Réaumur described the grubs composing the victuals of his Odynerus as alive; he tried to rear some, hoping to see a Fly or a Beetle appear from them. Léon Dufour, on his side, called them live caterpillars. The mobility of the game provided escaped neither of the two observers; they had before their eyes grubs that moved about and gave full signs of life.
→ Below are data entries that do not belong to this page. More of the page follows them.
beta-Oxidation (module M00087, complete in this genome)
Step 1: Palmitoyl-CoA => trans-Hexadec-2-enoyl-CoA. Palmitoyl-CoA + FAD <=> trans-Hexadec-2-enoyl-CoA + FADH2 (R01279, EC 1.3.8.7, 1.3.99.-). Catalysed by acyl-CoA dehydrogenase: MASE_00415, MASE_10735; acyl-CoA dehydrogenase: fadE (MASE_10260), MASE_13300.
Step 2: trans-Hexadec-2-enoyl-CoA <=> (S)-3-Hydroxyhexadecanoyl-CoA. (S)-3-Hydroxyhexadecanoyl-CoA <=> trans-Hexadec-2-enoyl-CoA + H2O (R04738, EC 4.2.1.17). Catalysed by 3-hydroxyacyl-CoA dehydrogenase / enoyl-CoA hydratase / 3-hydroxybutyryl-CoA epimerase: fadJ (MASE_05800); 3-hydroxyacyl-CoA dehydrogenase / enoyl-CoA hydratase / 3-hydroxybutyryl-CoA epimerase / enoyl-CoA isomerase: fadB (MASE_02315).
Step 3: (S)-3-Hydroxyhexadecanoyl-CoA <=> 3-Oxopalmitoyl-CoA. (S)-3-Hydroxyhexadecanoyl-CoA + NAD+ <=> 3-Oxopalmitoyl-CoA + NADH + H+ (R04737, EC 1.1.1.35). Catalysed by 3-hydroxyacyl-CoA dehydrogenase / enoyl-CoA hydratase / 3-hydroxybutyryl-CoA epimerase: fadJ; 3-hydroxyacyl-CoA dehydrogenase / enoyl-CoA hydratase / 3-hydroxybutyryl-CoA epimerase / enoyl-CoA isomerase: fadB; 3-hydroxyacyl-CoA dehydrogenase: MASE_07995.
Step 4: 3-Oxopalmitoyl-CoA <=> Tetradecanoyl-CoA + Acetyl-CoA. Tetradecanoyl-CoA + Acetyl-CoA <=> CoA + 3-Oxopalmitoyl-CoA (R03991, EC 2.3.1.16). Catalysed by acetyl-CoA acyltransferase: MASE_08000, fadA (MASE_02310), fadI (MASE_05795).
Step 5: Tetradecanoyl-CoA => trans-Tetradec-2-enoyl-CoA. Tetradecanoyl-CoA + FAD <=> trans-Tetradec-2-enoyl-CoA + FADH2 (R03990, EC 1.3.8.7, 1.3.99.-). Catalysed by acyl-CoA dehydrogenase: MASE_00415, MASE_10735; acyl-CoA dehydrogenase: fadE, MASE_13300.
Step 6: trans-Tetradec-2-enoyl-CoA <=> (S)-3-Hydroxytetradecanoyl-CoA. (S)-3-Hydroxytetradecanoyl-CoA <=> trans-Tetradec-2-enoyl-CoA + H2O (R04740, EC 4.2.1.17). Catalysed by 3-hydroxyacyl-CoA dehydrogenase / enoyl-CoA hydratase / 3-hydroxybutyryl-CoA epimerase: fadJ; 3-hydroxyacyl-CoA dehydrogenase / enoyl-CoA hydratase / 3-hydroxybutyryl-CoA epimerase / enoyl-CoA isomerase: fadB.
Step 7: (S)-3-Hydroxytetradecanoyl-CoA <=> 3-Oxotetradecanoyl-CoA. (S)-3-Hydroxytetradecanoyl-CoA + NAD+ <=> 3-Oxotetradecanoyl-CoA + NADH (R04739, EC 1.1.1.35). Catalysed by 3-hydroxyacyl-CoA dehydrogenase / enoyl-CoA hydratase / 3-hydroxybutyryl-CoA epimerase: fadJ; 3-hydroxyacyl-CoA dehydrogenase / enoyl-CoA hydratase / 3-hydroxybutyryl-CoA epimerase / enoyl-CoA isomerase: fadB; 3-hydroxyacyl-CoA dehydrogenase: MASE_07995.
Step 8: 3-Oxotetradecanoyl-CoA <=> Lauroyl-CoA + Acetyl-CoA. Lauroyl-CoA + Acetyl-CoA <=> CoA + 3-Oxotetradecanoyl-CoA (R03858, EC 2.3.1.16). Catalysed by acetyl-CoA acyltransferase: MASE_08000, fadA, fadI.
Step 9: Lauroyl-CoA => 2-trans-Dodecenoyl-CoA. Lauroyl-CoA + FAD <=> 2-trans-Dodecenoyl-CoA + FADH2 (R03857, EC 1.3.8.7, 1.3.99.-). Catalysed by acyl-CoA dehydrogenase: MASE_00415, MASE_10735; acyl-CoA dehydrogenase: fadE, MASE_13300.
Step 10: 2-trans-Dodecenoyl-CoA <=> (S)-3-Hydroxydodecanoyl-CoA. (S)-3-Hydroxydodecanoyl-CoA <=> 2-trans-Dodecenoyl-CoA + H2O (R04170, EC 4.2.1.17). Catalysed by 3-hydroxyacyl-CoA dehydrogenase / enoyl-CoA hydratase / 3-hydroxybutyryl-CoA epimerase: fadJ; 3-hydroxyacyl-CoA dehydrogenase / enoyl-CoA hydratase / 3-hydroxybutyryl-CoA epimerase / enoyl-CoA isomerase: fadB.
Step 11: (S)-3-Hydroxydodecanoyl-CoA <=> 3-Oxododecanoyl-CoA. (S)-3-Hydroxydodecanoyl-CoA + NAD+ <=> 3-Oxododecanoyl-CoA + NADH + H+ (R04741, EC 1.1.1.35). Catalysed by 3-hydroxyacyl-CoA dehydrogenase / enoyl-CoA hydratase / 3-hydroxybutyryl-CoA epimerase: fadJ; 3-hydroxyacyl-CoA dehydrogenase / enoyl-CoA hydratase / 3-hydroxybutyryl-CoA epimerase / enoyl-CoA isomerase: fadB; 3-hydroxyacyl-CoA dehydrogenase: MASE_07995.
Step 12: 3-Oxododecanoyl-CoA <=> Decanoyl-CoA + Acetyl-CoA. Decanoyl-CoA + Acetyl-CoA <=> CoA + 3-Oxododecanoyl-CoA (R04742, EC 2.3.1.16). Catalysed by acetyl-CoA acyltransferase: MASE_08000, fadA, fadI.
Step 13: Decanoyl-CoA => trans-Dec-2-enoyl-CoA. Decanoyl-CoA + FAD <=> trans-Dec-2-enoyl-CoA + FADH2 (R04754, EC 1.3.8.7, 1.3.99.-). Catalysed by acyl-CoA dehydrogenase: MASE_00415, MASE_10735; acyl-CoA dehydrogenase: fadE, MASE_13300.
Step 14: trans-Dec-2-enoyl-CoA <=> (S)-Hydroxydecanoyl-CoA. (S)-Hydroxydecanoyl-CoA <=> trans-Dec-2-enoyl-CoA + H2O (R04744, EC 4.2.1.17). Catalysed by 3-hydroxyacyl-CoA dehydrogenase / enoyl-CoA hydratase / 3-hydroxybutyryl-CoA epimerase: fadJ; 3-hydroxyacyl-CoA dehydrogenase / enoyl-CoA hydratase / 3-hydroxybutyryl-CoA epimerase / enoyl-CoA isomerase: fadB.
Step 15: (S)-Hydroxydecanoyl-CoA <=> 3-Oxodecanoyl-CoA. (S)-Hydroxydecanoyl-CoA + NAD+ <=> 3-Oxodecanoyl-CoA + NADH + H+ (R04743, EC 1.1.1.35). Catalysed by 3-hydroxyacyl-CoA dehydrogenase: MASE_07995.
Step 16: 3-Oxodecanoyl-CoA <=> Octanoyl-CoA + Acetyl-CoA. Octanoyl-CoA + Acetyl-CoA <=> CoA + 3-Oxodecanoyl-CoA (R03778, EC 2.3.1.16). Catalysed by acetyl-CoA acyltransferase: MASE_08000, fadA, fadI.
Step 17: Octanoyl-CoA => trans-Oct-2-enoyl-CoA. Octanoyl-CoA + FAD <=> trans-Oct-2-enoyl-CoA + FADH2 (R03777, EC 1.3.8.7, 1.3.99.-). Catalysed by acyl-CoA dehydrogenase: MASE_00415, MASE_10735; acyl-CoA dehydrogenase: fadE, MASE_13300.
Step 18: trans-Oct-2-enoyl-CoA <=> (S)-3-Hydroxyoctanoyl-CoA. (S)-3-Hydroxyoctanoyl-CoA <=> trans-Oct-2-enoyl-CoA + H2O (R04746, EC 4.2.1.17). Catalysed by 3-hydroxyacyl-CoA dehydrogenase / enoyl-CoA hydratase / 3-hydroxybutyryl-CoA epimerase: fadJ; 3-hydroxyacyl-CoA dehydrogenase / enoyl-CoA hydratase / 3-hydroxybutyryl-CoA epimerase / enoyl-CoA isomerase: fadB.
Step 19: (S)-3-Hydroxyoctanoyl-CoA <=> 3-Oxooctanoyl-CoA. (S)-3-Hydroxyoctanoyl-CoA + NAD+ <=> 3-Oxooctanoyl-CoA + NADH + H+ (R04745, EC 1.1.1.35). Catalysed by 3-hydroxyacyl-CoA dehydrogenase / enoyl-CoA hydratase / 3-hydroxybutyryl-CoA epimerase: fadJ; 3-hydroxyacyl-CoA dehydrogenase / enoyl-CoA hydratase / 3-hydroxybutyryl-CoA epimerase / enoyl-CoA isomerase: fadB; 3-hydroxyacyl-CoA dehydrogenase: MASE_07995.
Step 20: 3-Oxooctanoyl-CoA <=> Hexanoyl-CoA + Acetyl-CoA. Hexanoyl-CoA + Acetyl-CoA <=> CoA + 3-Oxooctanoyl-CoA (R04747, EC 2.3.1.16). Catalysed by acetyl-CoA acyltransferase: MASE_08000, fadA, fadI.
Step 21: Hexanoyl-CoA => trans-Hex-2-enoyl-CoA. Hexanoyl-CoA + FAD <=> trans-Hex-2-enoyl-CoA + FADH2 (R04751, EC 1.3.8.7, 1.3.99.-). Catalysed by acyl-CoA dehydrogenase: MASE_00415, MASE_10735; acyl-CoA dehydrogenase: fadE, MASE_13300.
Step 22: trans-Hex-2-enoyl-CoA <=> (S)-Hydroxyhexanoyl-CoA. (S)-Hydroxyhexanoyl-CoA <=> trans-Hex-2-enoyl-CoA + H2O (R04749, EC 4.2.1.17). Catalysed by 3-hydroxyacyl-CoA dehydrogenase / enoyl-CoA hydratase / 3-hydroxybutyryl-CoA epimerase: fadJ; 3-hydroxyacyl-CoA dehydrogenase / enoyl-CoA hydratase / 3-hydroxybutyryl-CoA epimerase / enoyl-CoA isomerase: fadB.
Step 23: (S)-Hydroxyhexanoyl-CoA <=> 3-Oxohexanoyl-CoA. (S)-Hydroxyhexanoyl-CoA + NAD+ <=> 3-Oxohexanoyl-CoA + NADH + H+ (R04748, EC 1.1.1.35). Catalysed by 3-hydroxyacyl-CoA dehydrogenase / enoyl-CoA hydratase / 3-hydroxybutyryl-CoA epimerase: fadJ; 3-hydroxyacyl-CoA dehydrogenase / enoyl-CoA hydratase / 3-hydroxybutyryl-CoA epimerase / enoyl-CoA isomerase: fadB; 3-hydroxyacyl-CoA dehydrogenase: MASE_07995.
Step 24: 3-Oxohexanoyl-CoA <=> Butanoyl-CoA + Acetyl-CoA. Acetyl-CoA + Butanoyl-CoA <=> CoA + 3-Oxohexanoyl-CoA (R01177, EC 2.3.1.16, 2.3.1.9). Catalysed by acetyl-CoA C-acetyltransferase: MASE_07645, MASE_08000; acetyl-CoA acyltransferase: MASE_08000, fadA, fadI.
Step 25: Butanoyl-CoA <=> Crotonoyl-CoA. Butanoyl-CoA + FAD <=> FADH2 + Crotonoyl-CoA (R01175, EC 1.3.8.7, 1.3.99.-). Catalysed by acyl-CoA dehydrogenase: MASE_00415, MASE_10735; acyl-CoA dehydrogenase: fadE, MASE_13300.
Step 26: Crotonoyl-CoA <=> (S)-3-Hydroxybutanoyl-CoA. (S)-3-Hydroxybutanoyl-CoA <=> Crotonoyl-CoA + H2O (R03026, EC 4.2.1.17). Catalysed by 3-hydroxyacyl-CoA dehydrogenase / enoyl-CoA hydratase / 3-hydroxybutyryl-CoA epimerase: fadJ; 3-hydroxyacyl-CoA dehydrogenase / enoyl-CoA hydratase / 3-hydroxybutyryl-CoA epimerase / enoyl-CoA isomerase: fadB.
Step 27: (S)-3-Hydroxybutanoyl-CoA <=> Acetoacetyl-CoA. (S)-3-Hydroxybutanoyl-CoA + NAD+ <=> Acetoacetyl-CoA + NADH + H+ (R01975, EC 1.1.1.35). Catalysed by 3-hydroxyacyl-CoA dehydrogenase / enoyl-CoA hydratase / 3-hydroxybutyryl-CoA epimerase: fadJ; 3-hydroxyacyl-CoA dehydrogenase / enoyl-CoA hydratase / 3-hydroxybutyryl-CoA epimerase / enoyl-CoA isomerase: fadB; 3-hydroxyacyl-CoA dehydrogenase: MASE_07995.
Step 28: Acetoacetyl-CoA <=> Acetyl-CoA. 2 Acetyl-CoA <=> CoA + Acetoacetyl-CoA (R00238, EC 2.3.1.16, 2.3.1.9). Catalysed by acetyl-CoA C-acetyltransferase: MASE_07645, MASE_08000; acetyl-CoA acyltransferase: MASE_08000, fadA, fadI.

What they saw I also see. My little [[45]]larvæ frisk and fidget; curled at first in the shape of a ring, they uncurl themselves and curl again, if I do no more than slowly turn the small glass tube in which I have imprisoned them. When touched with the point of a needle, they struggle abruptly. Some succeed in shifting their position. While engaged in rearing the Odynerus’ egg, I opened the cell lengthwise, so as to reduce it to a semicylinder; in the little trench thus made, which was kept horizontal, I placed a few head of game. Next day usually I found that one of them had fallen out, a proof of movement, of a change of position, even when nothing was disturbing its repose.